The presence in (IIb) of bulky substituents in both ortho-positions is apparently the cause of significant Cphenyl—Omethoxy bond stretching: the C2—O1 and C5—O2 bond lengths are 1.393 (2) and 1.389 (2) Å, respectively. In contrast, the corresponding bond lengths in (IIa), which does not have multiple ortho substitutions, are shorter than in (IIb), with values of 1.371 (2) and 1.372 (2) Å, respectively, comparable with the standard bond value (Allen et al., 1987).

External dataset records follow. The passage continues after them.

Biosynthesis of unsaturated fatty acids in Azospirillum lipoferum (strain 4B)
Subsystem of Path2Models BMID000000140356, a genome-scale metabolic model of Azospirillum lipoferum (strain 4B). It holds 9 reactions and 18 genes.
The model assigns no subsystems; reactions are grouped by the KEGG pathway of their KEGG reaction. Arrows are two-way because the pipeline did not curate directions.

- H(+) + NADH(2-) + (2E)-Octadecenoyl-[acp] ⇌ Octadecanoyl-[acyl-carrier protein] + NAD(+) in the intracellular. R07765 (EC 1.3.1.93), encoded by AZOLI_0839 or AZOLI_2242 or AZOLI_2862.
- H2O + (2E)-Octadecenoyl-[acp] ⇌ 3-Hydroxyoctadecanoyl-[acp] in the intracellular. R07764 (EC 4.2.1.134), encoded by AZOLI_1080.
- H(+) + 3-Oxostearoyl-[acp] + NADPH ⇌ 3-Hydroxyoctadecanoyl-[acp] + NADP(+) in the intracellular. R07763 (EC 1.1.1.100), encoded by AZOLI_1196 or AZOLI_1673 or AZOLI_p10582 or AZOLI_p10988 or AZOLI_p20223 or AZOLI_p30277 or AZOLI_p40045 or AZOLI_p40401.
- H(+) + 3-oxooctadecanoyl-CoA(4-) + NADPH ⇌ 3-hydroxyoctadecanoyl-CoA(4-) + NADP(+) in the intracellular. R07759 (EC 1.1.1.-, 1.1.1.211, 1.1.1.330), encoded by AZOLI_1196 or AZOLI_1673 or AZOLI_p10582 or AZOLI_p10988 or AZOLI_p20223 or AZOLI_p30277 or AZOLI_p40045 or AZOLI_p40401.
- H2O + trans-2-octadecenoyl-CoA(4-) ⇌ 3-hydroxyoctadecanoyl-CoA(4-) in the intracellular. R07760 (EC 4.2.1.-, 4.2.1.134, 4.2.1.17, 4.2.1.74), no gene assigned.
- CO(2) + 3-Oxostearoyl-[acp] + holo-[acyl-carrier protein] ⇌ carboxyacetyl-[acyl-carrier protein] + palmitoyl-[acyl-carrier protein] in the intracellular. R07762 (EC 2.3.1.179, 2.3.1.199, 2.3.1.41), encoded by AZOLI_1670.
- H2O + palmitoyl-CoA ⇌ H(+) + palmitate + CoA in the intracellular. Palmitoyl-CoA hydrolase (EC 3.1.2.2, 3.1.2.22), encoded by AZOLI_1632 or AZOLI_2999 or AZOLI_0308 or AZOLI_1602 or AZOLI_p10194.
- H2O + oleoyl-CoA(4-) ⇌ H(+) + CoA + oleate in the intracellular. Oleoyl-CoA hydrolase (EC 3.1.2.-, 3.1.2.2, 3.1.2.20), encoded by AZOLI_2999.
- H2O + stearoyl-CoA(4-) ⇌ H(+) + CoA + stearate in the intracellular. Stearoyl-CoA hydrolase (EC 3.1.2.2, 3.1.2.20), encoded by AZOLI_2999.

Genes: AZOLI_0839, AZOLI_2242, AZOLI_2862, AZOLI_1080, AZOLI_1670, AZOLI_1196, AZOLI_1673, AZOLI_p10582, AZOLI_p10988, AZOLI_p20223, AZOLI_p30277, AZOLI_p40045, AZOLI_p40401, AZOLI_1632, AZOLI_2999, AZOLI_0308, AZOLI_1602, AZOLI_p10194
One subsystem of Model Exported from COBRA Toolbox (jensenlab/BacterAI), a genome-scale metabolic model of an organism or community that the file does not name: 12 reactions and 13 genes.
The model file names no subsystems; reactions are grouped by the subsystem or pathway that their identifiers have in BiGG, VMH, KEGG or MetaCyc.

- ATP + Oxaloacetate → ADP + CO2 + Phosphoenolpyruvate in the cytosol. ATP:oxaloacetate carboxy-lyase (transphosphorylating) (EC 4.1.1.49), encoded by SMU_1389.
- ADP + Phosphoenolpyruvate + H+ → ATP + Pyruvate in the cytosol. ATP:pyruvate O2-phosphotransferase (EC 2.7.1.40), encoded by SMU_1190.
- NADH + Pyruvate + H+ ⇌ NAD + L-Lactate in the cytosol. (S)-Lactate:NAD+ oxidoreductase (EC 1.1.1.27), encoded by SMU_1115.
- 2-Phospho-D-glycerate ⇌ H2O + Phosphoenolpyruvate in the cytosol. 2-Phospho-D-glycerate hydro-lyase (EC 4.2.1.11), encoded by SMU_1247.
- Glucose-1-phosphate ⇌ D-glucose-6-phosphate in the cytosol. alpha-D-Glucose 1-phosphate 1,6-phosphomutase (EC 5.4.2.2), encoded by SMU_1077.
- Glycerone-phosphate ⇌ Glyceraldehyde3-phosphate in the cytosol. D-Glyceraldehyde-3-phosphate ketol-isomerase (EC 5.3.1.1), encoded by SMU_715.
- H2O + NADP + Glyceraldehyde3-phosphate → NADPH + 2 H+ + 3-Phosphoglycerate in the cytosol. D-glyceraldehyde 3-phosphate:NADP+ oxidoreductase (EC 1.2.1.9), encoded by SMU_676.
- ADP + 1,3-Bisphospho-D-glycerate ⇌ ATP + 3-Phosphoglycerate in the cytosol. ATP:3-phospho-D-glycerate 1-phosphotransferase (EC 2.7.2.3), encoded by SMU_361.
- 3-Phosphoglycerate ⇌ 2-Phospho-D-glycerate in the cytosol. 2-Phospho-D-glycerate 2,3-phosphomutase (EC 5.4.2.11, 5.4.2.12), encoded by SMU_596.
- NAD + Phosphate + Glyceraldehyde3-phosphate ⇌ NADH + H+ + 1,3-Bisphospho-D-glycerate in the cytosol. D-Glyceraldehyde-3-phosphate:NAD+ oxidoreductase(phosphorylating) (EC 1.2.1.12), encoded by SMU_360.
- H2O + Arbutin 6-phosphate → D-glucose-6-phosphate + Hydroquinone in the cytosol. Arbutin 6-phosphate glucohydrolase (EC 3.2.1.86), encoded by SMU_1102 or SMU_1601 or SMU_985.
- H2O + Salicin 6-phosphate → D-glucose-6-phosphate + Salicyl alcohol in the cytosol. Salicin 6-phosphate glucohydrolase (EC 3.2.1.86), encoded by SMU_1102 or SMU_1601 or SMU_985.

Genes: SMU_1190, SMU_1389, SMU_1247, SMU_1115, SMU_1077, SMU_715, SMU_676, SMU_360, SMU_361, SMU_596, SMU_1102, SMU_1601, SMU_985

Subsystem: Glycolysis / Gluconeogenesis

The different orientations of the methoxy groups about the phenyl rings in (IIa) and (IIb) account for the distortion of the bond angles. Thus, we found an increase in the C2—O1—C8 and C5—O2—C10 angles [118.0 (2) and 117.3 (2)°, respectively] and in the C3—C2—O1 and C6—C5—O2 angles [124.2 (2) and 124.3 (2)°, respectively] in (IIa). The corresponding values in (IIb) are smaller [C—O—C angles 113.7 (1) and 113.7 (1)°], but the C—C—O values are approximately standard and within 1° of 120°. Such effects are usual for compounds containing OCH3 groups and have been well explained previously (Gallagher et al., 2001). Other bond lengths and angles in (IIa) and (IIb) have the expected values (Allen et al., 1987).
There are no significant intermolecular interactions in either (IIa) or (IIb). However, in (IIb) there are some weak intramolecular contacts involving C9···O1 and C10/C12···O2 (all H···O > 2.30 Å, C···O > 2.80 Å, C—H···O ≈ 110°). Two other C7/C12···O1i contacts involve the symmetry-related parts of (IIb) [symmetry code: (i) =1 − x, y, 3/2 − z].